Please help identify

On Monday I just put them in the outside coop. I did have them in my garage. On Monday I came out to let them out of garage and I had a dead chick. ( I think the home I had them in must have been too small. I wasn't sure when i could let them outside). So I googled things and thought cocci according to my research. I gave them a 5 day treatment of corid in their water (ended Friday) as well as medicated feed for a week and put them outside in the coop hoping that would help. New coop has lots of space and I have been cleaning out water and feed buckets with dawn and hot water everyday. I have also been scooping through the pine shavings in the coop every day and scooping out poop every morning when I let them out. The bag of corid said treat for 5 days the retreat in two weeks for 5 days. I started putting apple cider vineager in water once corid dosage was to stop. Poop has went from having some bloody show to looking normal. Do you think I still need to treat them again for cocci? These pictures were taken earlier in the week. Weather has drop from 70s to 45 in a matter of days so I assumed that wAs why they were huddled.
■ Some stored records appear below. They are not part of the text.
AT1G04650, RHA2B, AT4G13550, AT1G50950, AT3G58060, AT5G42410, AT5G27390, RBX1, AT3G52302, AT5G27970, AT3G23570, ST2B, AT4G22820, AT4G10910, AT5G44390, AT5G48730, BAG4, CYP96A4, AT3G51250, AT5G50010, ROH1, NAKR2, AT1G04480, AT1G17330, AT3G51265,
AT3G62940, AT3G20870, AT5G43440, RPN13, UBP22, AT2G42900, LCR6, PHT1;2, LCR26, DTX35, MYB72, AT4G11210, ENODL4, NPGR2, NRT1:2, ftsh4, AT3G58560, AT2G40745, D27, AT4G33945, MAP18, SAG13, AT3G03560, AT2G37420, TMT1,
MBD13, AT3G15450, RD19, AT1G71680, BETA-TIP, AT2G04360, DCP2, AT5G19025, AT2G33160, AT5G56850, AT1G55760, AT2G24830, HB18, AT1G68810, PTAC7, ATL43, AT2G38380, DREB2C, AT3G06770, AT5G39840, AT4G14230, AT5G09630, AGP16, TPST, BGAL11,
AT3G06590, AT4G25410, AT2G17590, AT5G11225, AT1G10720, AT3G52240, PPa2, AT1G70944, AT1G23170, AT4G22390, CPNIFS, ANNAT4, AT1G59550, AT5G06370, RBP47C, AT1G11990, PI4K GAMMA 7, SYP71, AT1G77880, AT4G25070, AT1G56385, ICR1, AT3G15930, AT4G03600, AT5G27690,
SULTR2;1, BLOS2, AT3G58540, AT1G35210, AT2G21520, AT1G04830, ABCG32, AT3G61840, AT2G04925, AT1G53380, AT1G14686, AT5G55340, UBQ1, PAD4, AT2G30032, VND7, AT2G44800, AT4G15680, AT4G18530, AT5G24650, AT2G13510, AT3G07460, AT5G15320, AT5G59350, AT2G04850,
MEE49, SHOT1, AT2G39920, AT1G16750, AT1G13160, AT5G28920, AT3G20530, LDOX, AT1G74870, AT3G11850, SUB1, AT1G65550, AT2G14692, AT3G49980, AT1G29357, MGP2, AT3G50900, AT5G14550, AT1G32225, C/VIF2, AT5G11930, AT3G09100, C/VIF1, NAC045, PLC1,
UK/UPRT1, TIC, LCR31, AT1G77220, AT4G38050, AT1G21400, PDF1.3, CYP94B3, XND1, GGP1, SEP3, AT2G31010, RCAR1, AT2G45126, PD1, AT5G55056, BLH4, AT3G10030, CIPK23, AT1G19170, AT1G20750, AT5G51490, CYCP4;3, ATSIK, AT1G28810,
AT5G18250, AT1G26790, ZIP1, GALS3, AT2G15260, AT4G27130, AT5G24200, AT1G62320, AGL94, MYB25, AT1G22700, CYCB1;4, DAD2, AT2G32130, AT5G49448, AT3G26561, AT2G34670, PORA, AT1G60320, BGAL12, AT5G44065, AT4G28930, SEP4, BIP1, AT5G07940,
AT1G33970, AT3G16180, GDPD2, SPL15, AT4G04077, AT4G22580, ENODL5, PLDEPSILON, AT2G32430, AT5G15240, HYR1, PMR6, ARO3, STE1, AT4G14200, AT3G45525, FLA8, AT4G33500, LRL2, LGT5, AT5G28010, TMT2, TOPP4, AT3G16895, AT5G25230,
AT3G05741, AT5G41430, AT5G08390, AT4G16960, AT5G01570, AT3G59923, AT3G25011, NAP12, TOM20-3, CYP71B25, MIR414, ML4, AT1G19396, AT1G52618, AT2G03930, AT2G29880, SCRL20, KINESIN-12B, AT3G31068, GSTU11, AT1G36730, AT4G08345, DIN10, AT1G53110, AT5G38195,
AT1G33270, AT3G45090, ISU1, AT5G01365, BST1, NET1B, AT5G58495, SPS1F, AT2G01913, PNC2, AT3G50120, AT4G40040, AT2G41330, PROT2, PPCK2, AT1G29010, SHN2, ZDS, FMO, AT1G03760, AT1G07700, AT1G54217, AT3G11402, LHCB4.3, eEF-1Bb1,
PEX11D, AT4G24480, ERF5, AT5G36240, AT5G17340, AT5G25310, CAT8, CB5-D, RR13, CHUP1, RLP9, AT1G29290, AT3G02840, CIPK20, AT1G23600, UBC8, GA3OX3, AT5G14770, DIS2, AT4G16180, PHL1, AT3G56810, UBA 2, AT1G65200, DOF2.4,
AT5G47435, MIR395c, TEX1, AT4G12617, BGLU22, AT2G28671, AT3G10200, CCS52A2, AT2G04865, AT1G54640, UBC27, AT1G21150, AT1G35340, PMAT1, AT5G62240, LCR29, SRF4, AT1G07100, AT5G14495, FLA10, AT2G16890, OPT2, LBD16, THIC, CAM4,
AT2G43440, TAS1B, AT1G71000, RPM1, TUB4, DET1, AT4G08028, AT2G23790, VAMP721, AT2G35260, AT4G33560, AT1G52191, AT5G56190, INVH, AT2G40910, AT1G20490, AT2G36950, AT1G80780, AT4G27900, AT3G57400, AT3G04360, LYM1, AT1G32763, AT3G18815, RFL1,
AT1G68700, AT1G07705, APR3, AT4G04690, SCPL45, CYP76C1, arpc2b, SUVR2, PLDGAMMA2, AT3G51090, TPL, AT1G77600, PSD, AT4G30800, PAP11, LCR46, AT2G24410, AT1G51900, EMB2786, LAG1, AT2G06020, HCF101, AT2G03640, KAT2, AT4G26670,
AT1G28000, AT5G28560, AT4G19730, HSBP, BBX15, GA2OX6, ENODL9, DD18, KAS III, AT5G05120, SPO11-2, MIR833a, AT5G66390, AT5G37710, CPK21, TPPF, AT3G54750, MSL2, AT4G10230, XIP1, SPDS2, AT1G34280, BGAL16, AT1G53100, LCR47,
RLP42, RKD3, GRF9, AT2G38370, AT3G47550, AT4G36790, FRO1, AT5G01430, BUB3.2, Fes1B, AT3G45620, AT3G15740, BGLU34, AT5G02180, AT3G46700, AAC1, AT1G05150, AT5G28550, AT1G50660, AT3G14030, AT3G03240, GUT2, AT4G36000, AT1G44835, AT4G02200,
SIRANBP, ENODL18, STS, AT2G22955, AT1G65483, AT5G64400, AT2G34890, AT5G46877, AT3G04545, COPT3, AT4G24320, AT2G27200, ATOZI1, AT1G14260, AT3G09975, AT2G18245, MIR777, ORP3C, CDC27a, ESL1, AT5G25000, AT3G10770, CYP78A7, CIPK16, AT3G15440,
AT5G11580, AT2G05410, AT1G70780, AT5G17840, AT1G67050, AT1G27220, SBE2.2, AT2G25605, AT5G59450, AT4G12500, PSAE-1, DPBF2, AT1G26762, AT5G19172, PDE337, AT4G31760, CYP705A2, AT5G55410, AT1G48560, AT3G49115, TIP5;1, AT5G60580, RLP4, AT1G78230, ATG18B,
RNR2A, AT5G56325, AT1G78500, AT1G07650, AT2G17723, AT1G61065, SWI1, ABCE3, FRD3, UMAMIT40, NMD3, AT4G12790, SCRL4, AT1G21080, AT2G04280, AT4G02860, AT5G41060, SHB1, TRZ3, FAS2, AT3G30840, AT5G45690, AT5G37860, VAG2, AT1G13940,
ATR, AT1G19530, AT3G23060, CRY1, AT2G01640, AT1G23140, EDM2, XYLT, CIPK21, LETM1, AT4G23030, AT3G07510, AT3G51450, NIA2, AT4G08035, TTN1, AT3G09405, AT4G21250, AT2G40560, CYP86A1, AT3G60380, AT1G76955, AT2G34910, YUC8, AT4G11810,
AT1G53400, NAC047, AT4G32790, AT4G10680, AT5G38840, CLA1, AT2G40620, AT1G70020, AT3G13140, AT4G15075, BGL2, AT5G08630, AT1G14455, IAA2, AT5G65687, AT5G06740, MAP65-1, AT1G22030, CYP71A25, FKBP13, TUB2, AT4G37190, AT1G61490, IPT5, HDA9,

Thank you so very much to take the time to let me know the chicks were sick. You did not have to do that. Very kind of you and you have some amazing eyes! That is impressive.[/quote



I got the chicks on the 23 of November. I was told they were 2-4 weeks old at the time of purchase. (Chicks were ranging in age from 2-4 weeks). That puts them ranging at 8-10 weeks. I have been feeding starter feed from co-op. Monday I started them on chick medicated feed. Should I be feeding something different? Are they not size appropriate for age?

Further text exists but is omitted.